Explain metallic bonding as a lattice of cations in a sea of delocalised electrons, relate it to the properties of metals, and connect molecular-level structure to the function of designed materials (MA STE HS-PS2-6(MA)).

What this topic is asking

Massachusetts adds a materials standard, HS-PS2-6(MA), that asks you to explain why the molecular-level structure of a designed material (such as a synthetic polymer, a metal, or a ceramic) matters to how it works. The natural starting point is metallic bonding, which explains the everyday properties of metals, and then the idea generalizes: in any material, the way the particles bond and pack at the small scale sets the properties at the bulk scale, and engineers choose materials accordingly.

The sea-of-electrons model

Because metals have few valence electrons that are loosely held, those electrons pool together rather than staying with one atom. The result is a structure that is held together strongly overall but in which the electrons are mobile. This single picture explains most of what metals do.

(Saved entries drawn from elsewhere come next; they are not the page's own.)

Compound: PROPOFOL
Species: Homo sapiens
Database: Probes & Drugs

Targets (39):
- SLC6A2 (solute carrier family 6 member 2): cellular pActivity 5.03
- HPGD (15-hydroxyprostaglandin dehydrogenase): biochemical pActivity 4.85
- GABRP (gamma-aminobutyric acid type A receptor subunit pi): positive allosteric modulator; biochemical pActivity 5.08; drug target
- TSHR (thyroid stimulating hormone receptor): biochemical pActivity 4.8
- GABRA3 (gamma-aminobutyric acid type A receptor subunit alpha3): positive allosteric modulator; biochemical pActivity 5.08; drug target
- PIEZO2 (piezo type mechanosensitive ion channel component 2): inhibitor
- GABRG2 (gamma-aminobutyric acid type A receptor subunit gamma2): positive allosteric modulator; biochemical pActivity 5.08; drug target
- LMNA (lamin A/C): biochemical pActivity 5.95
- CYP3A4 (cytochrome P450 family 3 subfamily A member 4): biochemical pActivity 4.4
- HCN1 (hyperpolarization activated cyclic nucleotide gated potassium channel 1): blocker; biochemical pActivity 5.2
- TRPV1 (transient receptor potential cation channel subfamily V member 1): biochemical pActivity 8.3
- GABRA5 (gamma-aminobutyric acid type A receptor subunit alpha5): positive allosteric modulator; biochemical pActivity 5.08; drug target
- GABRA6 (gamma-aminobutyric acid type A receptor subunit alpha6): positive allosteric modulator; biochemical pActivity 5.08; drug target
- GABRB1 (gamma-aminobutyric acid type A receptor subunit beta1): positive allosteric modulator; biochemical pActivity 5.08; drug target
- GABRA2 (gamma-aminobutyric acid type A receptor subunit alpha2): positive allosteric modulator; biochemical pActivity 5.08; drug target
- SCN2A (sodium voltage-gated channel alpha subunit 2): inhibitor
- ALOX15 (arachidonate 15-lipoxygenase): biochemical pActivity 5.12
- CYP1A2 (cytochrome P450 family 1 subfamily A member 2): biochemical pActivity 5.0
- HTR2B (5-hydroxytryptamine receptor 2B): cellular pActivity 5.36
- PIEZO1 (piezo type mechanosensitive ion channel component 1 (Er blood group)): inhibitor
- GABRB2 (gamma-aminobutyric acid type A receptor subunit beta2): positive allosteric modulator; biochemical pActivity 5.08; drug target
- CA1 (carbonic anhydrase 1): biochemical pActivity 4.0
- SCN4A (sodium voltage-gated channel alpha subunit 4): inhibitor
- FTL (ferritin light chain): biochemical pActivity 4.7
- FAAH (fatty acid amide hydrolase): biochemical pActivity 4.28
- PTGS1 (prostaglandin-endoperoxide synthase 1): cellular pActivity 5.42
- GABRA4 (gamma-aminobutyric acid type A receptor subunit alpha4): positive allosteric modulator; biochemical pActivity 5.08; drug target
- GABRE (gamma-aminobutyric acid type A receptor subunit epsilon): positive allosteric modulator; biochemical pActivity 5.08; drug target
- GABRG1 (gamma-aminobutyric acid type A receptor subunit gamma1): positive allosteric modulator; biochemical pActivity 5.08; drug target
- GABRA1 (gamma-aminobutyric acid type A receptor subunit alpha1): positive allosteric modulator; biochemical pActivity 5.08; drug target
- HIF1A (hypoxia inducible factor 1 subunit alpha): biochemical pActivity 4.6
- GABRD (gamma-aminobutyric acid type A receptor subunit delta): positive allosteric modulator; biochemical pActivity 5.08; drug target
- TRPV4 (transient receptor potential cation channel subfamily V member 4): inhibitor; biochemical pActivity 4.41
- CHRM1 (cholinergic receptor muscarinic 1): biochemical pActivity 4.75
- HTR2C (5-hydroxytryptamine receptor 2C): cellular pActivity 5.08
- GABRB3 (gamma-aminobutyric acid type A receptor subunit beta3): positive allosteric modulator; biochemical pActivity 5.08; drug target
- GABRQ (gamma-aminobutyric acid type A receptor subunit theta): positive allosteric modulator; biochemical pActivity 5.08; drug target
- CA2 (carbonic anhydrase 2): biochemical pActivity 4.71
- GABRG3 (gamma-aminobutyric acid type A receptor subunit gamma3): positive allosteric modulator; biochemical pActivity 5.08; drug target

Properties of metals explained

• Electrical conductivity. The delocalised electrons are free to move, so they carry an electric current through the metal. This is why copper is used in wiring.
• Thermal conductivity. The same mobile electrons (and the close-packed ions) transfer kinetic energy quickly, so metals feel cold and spread heat well.
• Malleability and ductility. When a force is applied, layers of cations can slide over one another into new positions, and the electron sea simply flows with them to keep the lattice bonded. So a metal bends, hammers into sheets (malleable), or draws into wire (ductile) instead of shattering.
• Lustre (shine). The free electrons reflect light, giving metals their characteristic shine.
• High melting points (usually). The metallic bond is strong, so most metals need a lot of heat to melt.

Alloys

An alloy is a mixture of a metal with one or more other elements, such as steel (iron with carbon) or bronze (copper with tin). The added atoms are a different size, so they disrupt the regular layers and make it harder for the layers to slide. This makes alloys generally harder and stronger than the pure metal, which is why structural and tool metals are nearly always alloys. Alloying is a clear example of changing the small-scale structure to tune a bulk property.

From structure to function in designed materials

The deeper point of HS-PS2-6(MA) is general: a material's bulk properties follow from its molecular-level structure, so choosing a material means matching its structure to the job.

• Metals: a delocalised-electron lattice gives conductivity and malleability, ideal for wires and structures.
• Ceramics: strong ionic or covalent networks make them hard, heat-resistant, and chemically stable, but brittle, ideal for furnace linings and cutting tools, poor for anything that flexes.
• Polymers (plastics): long molecular chains held by weaker forces between chains make them light and flexible; chains that are more cross-linked are more rigid. This is why polymers suit packaging, insulation, and flexible cases.

An engineer reasons from the required function back to a structure: needing flexibility and impact resistance points to a polymer; needing to carry current points to a metal; needing to resist high heat points to a ceramic.

Try this

Q1. Explain why metals are good conductors of electricity. [2]

• Cue. They have delocalised (free-moving) electrons in the metallic lattice that can move to carry an electric current.

Q2. Why is steel (an alloy) harder than pure iron? [2]

• Cue. The carbon atoms are a different size and disrupt the regular layers of iron ions, so the layers cannot slide past one another as easily.